Integrating the synergistic effect of multiple components is desirable to optimize catalytic performance of composite electrocatalysts for energy conversion and storage. Herein, the electrocatalytic hydrogen evolution reaction (HER) of a three-dimensional (3D) CuSNC@MoS₂-Pt featuring Pt-doped MoS₂ nanosheets grown in-situ on S, N-doped carbon substrate (CuSNC) derived from rose-like structured Cu-TCPP MOF (TCPP = 5, 10, 15, 20-tetrakis(4-carboxyphenyl)porphyrin) is investigated.
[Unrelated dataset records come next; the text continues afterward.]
A KEGG organism pathway
Organism: Bradyrhizobium sp. ORS 285 (Prokaryotes > Bacteria > Alphaproteobacteria > Bradyrhizobium)

Genes:
* BRAD285_2071: putative Alginate O-acetyltransferase [K19294]
* BRAD285_2427: putative glycosyltransferase (family 2) [K11936; EC 2.4.1.-]
* cysE (BRAD285_1844): serine acetyltransferase [K00640; EC 2.3.1.30]
* cysE (BRAD285_2682): serine acetyltransferase [K00640; EC 2.3.1.30]
* BRAD285_5166: Putative serine acetyltransferase [K00640; EC 2.3.1.30]
* srpH (BRAD285_3044): serine acetyltransferase (cysE-like) [K00640; EC 2.3.1.30]

The pathway described above: Exopolysaccharide biosynthesis - Bradyrhizobium sp. ORS 285
KEGG pathway bro00543
Class: Metabolism > Glycan biosynthesis and metabolism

Compared with single MoS₂, the synergistic effects of Pt-doping, S, N-doped carbon substrate and 3D open porous structural advantages allow CuSNC@MoS₂-Pt to achieve optimum alkaline HER activity with small overpotentials of 102.6, 165.6 and 199.0 mV at current densites of 10, 50 and 100 mA cm⁻² respectively, and a small Tafel slope of 55.7 mV dec⁻¹. Spectroscopic techniques and density functional theory calculations reveal that pairing of Pt-doping and S, N-doped carbon substrates in CuSNC@MoS₂-Pt effectively reduce the kinetic energy barrier of water dissociation and hydrogen generation, thus improving HER activity. In addition, good hydrophilicity of CuSNC@MoS₂-Pt is conducive to achieving rapid mass transport. This work provides a facile strategy for simultaneously integrating structural advantages, electrical conductivity and electronic engineering to construct advanced alkaline HER electrocatalysts.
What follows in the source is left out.